• Directions for this task:
Will you give every entry again exactly as it stands?

• Material for this task:

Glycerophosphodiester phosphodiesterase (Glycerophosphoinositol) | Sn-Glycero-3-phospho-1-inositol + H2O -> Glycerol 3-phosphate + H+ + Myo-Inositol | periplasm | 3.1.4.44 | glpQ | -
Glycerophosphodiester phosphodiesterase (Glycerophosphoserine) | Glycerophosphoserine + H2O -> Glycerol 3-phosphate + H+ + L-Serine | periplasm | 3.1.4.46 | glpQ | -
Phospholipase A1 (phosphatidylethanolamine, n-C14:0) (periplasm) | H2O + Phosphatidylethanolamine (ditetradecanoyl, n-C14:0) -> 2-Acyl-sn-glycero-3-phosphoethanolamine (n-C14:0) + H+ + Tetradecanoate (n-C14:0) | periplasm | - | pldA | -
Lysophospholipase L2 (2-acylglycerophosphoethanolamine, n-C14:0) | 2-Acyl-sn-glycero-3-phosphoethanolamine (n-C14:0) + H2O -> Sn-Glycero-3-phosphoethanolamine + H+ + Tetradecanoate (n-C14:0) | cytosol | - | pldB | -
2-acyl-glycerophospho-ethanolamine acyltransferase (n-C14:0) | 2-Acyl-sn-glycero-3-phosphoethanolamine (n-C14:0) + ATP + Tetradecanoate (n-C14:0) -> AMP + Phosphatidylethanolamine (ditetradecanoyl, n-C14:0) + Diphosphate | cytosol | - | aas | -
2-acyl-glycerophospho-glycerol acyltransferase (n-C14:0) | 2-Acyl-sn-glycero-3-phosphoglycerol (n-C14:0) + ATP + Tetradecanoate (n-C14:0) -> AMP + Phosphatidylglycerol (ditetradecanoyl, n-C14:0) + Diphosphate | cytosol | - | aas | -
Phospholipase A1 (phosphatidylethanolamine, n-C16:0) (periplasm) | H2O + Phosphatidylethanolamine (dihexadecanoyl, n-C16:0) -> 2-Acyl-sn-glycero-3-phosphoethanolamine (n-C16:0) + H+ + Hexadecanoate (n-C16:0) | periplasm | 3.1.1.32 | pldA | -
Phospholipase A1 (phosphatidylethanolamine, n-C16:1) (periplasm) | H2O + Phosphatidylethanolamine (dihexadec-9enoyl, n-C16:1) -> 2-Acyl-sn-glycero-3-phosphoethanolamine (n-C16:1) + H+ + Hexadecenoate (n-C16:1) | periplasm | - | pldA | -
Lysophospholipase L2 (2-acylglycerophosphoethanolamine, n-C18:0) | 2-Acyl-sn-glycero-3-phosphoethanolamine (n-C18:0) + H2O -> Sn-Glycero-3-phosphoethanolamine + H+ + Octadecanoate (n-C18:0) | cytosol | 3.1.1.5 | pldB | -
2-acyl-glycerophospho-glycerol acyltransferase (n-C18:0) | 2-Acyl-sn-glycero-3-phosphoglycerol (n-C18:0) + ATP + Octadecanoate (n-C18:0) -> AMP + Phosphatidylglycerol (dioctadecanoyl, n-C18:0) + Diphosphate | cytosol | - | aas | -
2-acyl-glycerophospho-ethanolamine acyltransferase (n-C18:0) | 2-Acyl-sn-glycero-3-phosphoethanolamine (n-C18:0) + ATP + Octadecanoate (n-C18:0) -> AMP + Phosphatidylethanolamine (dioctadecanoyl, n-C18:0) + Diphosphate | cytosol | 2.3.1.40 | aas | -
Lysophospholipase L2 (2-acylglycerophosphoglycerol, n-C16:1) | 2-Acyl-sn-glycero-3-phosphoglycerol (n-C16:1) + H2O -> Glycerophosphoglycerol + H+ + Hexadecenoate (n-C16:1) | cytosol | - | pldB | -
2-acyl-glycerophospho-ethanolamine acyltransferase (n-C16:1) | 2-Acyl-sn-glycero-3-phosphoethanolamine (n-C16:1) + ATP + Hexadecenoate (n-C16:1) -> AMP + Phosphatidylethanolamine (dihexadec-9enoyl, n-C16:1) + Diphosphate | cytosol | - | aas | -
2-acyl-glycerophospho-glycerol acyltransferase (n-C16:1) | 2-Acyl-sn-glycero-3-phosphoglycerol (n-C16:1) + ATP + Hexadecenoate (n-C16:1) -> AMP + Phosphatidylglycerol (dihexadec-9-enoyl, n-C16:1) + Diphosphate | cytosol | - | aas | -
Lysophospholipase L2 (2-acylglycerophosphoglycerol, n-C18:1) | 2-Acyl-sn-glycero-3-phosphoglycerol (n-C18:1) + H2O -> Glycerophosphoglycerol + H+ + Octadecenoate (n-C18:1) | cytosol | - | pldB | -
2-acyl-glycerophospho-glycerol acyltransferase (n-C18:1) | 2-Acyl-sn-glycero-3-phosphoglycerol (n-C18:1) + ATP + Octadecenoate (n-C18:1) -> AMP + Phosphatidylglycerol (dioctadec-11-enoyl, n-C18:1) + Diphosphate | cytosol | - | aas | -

• Response to the exercise:
Glycerophosphodiester phosphodiesterase (Glycerophosphoinositol) | Sn-Glycero-3-phospho-1-inositol + H2O -> Glycerol 3-phosphate + H+ + Myo-Inositol | periplasm | 3.1.4.44 | glpQ | -
Glycerophosphodiester phosphodiesterase (Glycerophosphoserine) | Glycerophosphoserine + H2O -> Glycerol 3-phosphate + H+ + L-Serine | periplasm | 3.1.4.46 | glpQ | -
Phospholipase A1 (phosphatidylethanolamine, n-C14:0) (periplasm) | H2O + Phosphatidylethanolamine (ditetradecanoyl, n-C14:0) -> 2-Acyl-sn-glycero-3-phosphoethanolamine (n-C14:0) + H+ + Tetradecanoate (n-C14:0) | periplasm | - | pldA | -
Lysophospholipase L2 (2-acylglycerophosphoethanolamine, n-C14:0) | 2-Acyl-sn-glycero-3-phosphoethanolamine (n-C14:0) + H2O -> Sn-Glycero-3-phosphoethanolamine + H+ + Tetradecanoate (n-C14:0) | cytosol | - | pldB | -
2-acyl-glycerophospho-ethanolamine acyltransferase (n-C14:0) | 2-Acyl-sn-glycero-3-phosphoethanolamine (n-C14:0) + ATP + Tetradecanoate (n-C14:0) -> AMP + Phosphatidylethanolamine (ditetradecanoyl, n-C14:0) + Diphosphate | cytosol | - | aas | -
2-acyl-glycerophospho-glycerol acyltransferase (n-C14:0) | 2-Acyl-sn-glycero-3-phosphoglycerol (n-C14:0) + ATP + Tetradecanoate (n-C14:0) -> AMP + Phosphatidylglycerol (ditetradecanoyl, n-C14:0) + Diphosphate | cytosol | - | aas | -
Phospholipase A1 (phosphatidylethanolamine, n-C16:0) (periplasm) | H2O + Phosphatidylethanolamine (dihexadecanoyl, n-C16:0) -> 2-Acyl-sn-glycero-3-phosphoethanolamine (n-C16:0) + H+ + Hexadecanoate (n-C16:0) | periplasm | 3.1.1.32 | pldA | -
Phospholipase A1 (phosphatidylethanolamine, n-C16:1) (periplasm) | H2O + Phosphatidylethanolamine (dihexadec-9enoyl, n-C16:1) -> 2-Acyl-sn-glycero-3-phosphoethanolamine (n-C16:1) + H+ + Hexadecenoate (n-C16:1) | periplasm | - | pldA | -
Lysophospholipase L2 (2-acylglycerophosphoethanolamine, n-C18:0) | 2-Acyl-sn-glycero-3-phosphoethanolamine (n-C18:0) + H2O -> Sn-Glycero-3-phosphoethanolamine + H+ + Octadecanoate (n-C18:0) | cytosol | 3.1.1.5 | pldB | -
2-acyl-glycerophospho-glycerol acyltransferase (n-C18:0) | 2-Acyl-sn-glycero-3-phosphoglycerol (n-C18:0) + ATP + Octadecanoate (n-C18:0) -> AMP + Phosphatidylglycerol (dioctadecanoyl, n-C18:0) + Diphosphate | cytosol | - | aas | -
2-acyl-glycerophospho-ethanolamine acyltransferase (n-C18:0) | 2-Acyl-sn-glycero-3-phosphoethanolamine (n-C18:0) + ATP + Octadecanoate (n-C18:0) -> AMP + Phosphatidylethanolamine (dioctadecanoyl, n-C18:0) + Diphosphate | cytosol | 2.3.1.40 | aas | -
Lysophospholipase L2 (2-acylglycerophosphoglycerol, n-C16:1) | 2-Acyl-sn-glycero-3-phosphoglycerol (n-C16:1) + H2O -> Glycerophosphoglycerol + H+ + Hexadecenoate (n-C16:1) | cytosol | - | pldB | -
2-acyl-glycerophospho-ethanolamine acyltransferase (n-C16:1) | 2-Acyl-sn-glycero-3-phosphoethanolamine (n-C16:1) + ATP + Hexadecenoate (n-C16:1) -> AMP + Phosphatidylethanolamine (dihexadec-9enoyl, n-C16:1) + Diphosphate | cytosol | - | aas | -
2-acyl-glycerophospho-glycerol acyltransferase (n-C16:1) | 2-Acyl-sn-glycero-3-phosphoglycerol (n-C16:1) + ATP + Hexadecenoate (n-C16:1) -> AMP + Phosphatidylglycerol (dihexadec-9-enoyl, n-C16:1) + Diphosphate | cytosol | - | aas | -
Lysophospholipase L2 (2-acylglycerophosphoglycerol, n-C18:1) | 2-Acyl-sn-glycero-3-phosphoglycerol (n-C18:1) + H2O -> Glycerophosphoglycerol + H+ + Octadecenoate (n-C18:1) | cytosol | - | pldB | -
2-acyl-glycerophospho-glycerol acyltransferase (n-C18:1) | 2-Acyl-sn-glycero-3-phosphoglycerol (n-C18:1) + ATP + Octadecenoate (n-C18:1) -> AMP + Phosphatidylglycerol (dioctadec-11-enoyl, n-C18:1) + Diphosphate | cytosol | - | aas | -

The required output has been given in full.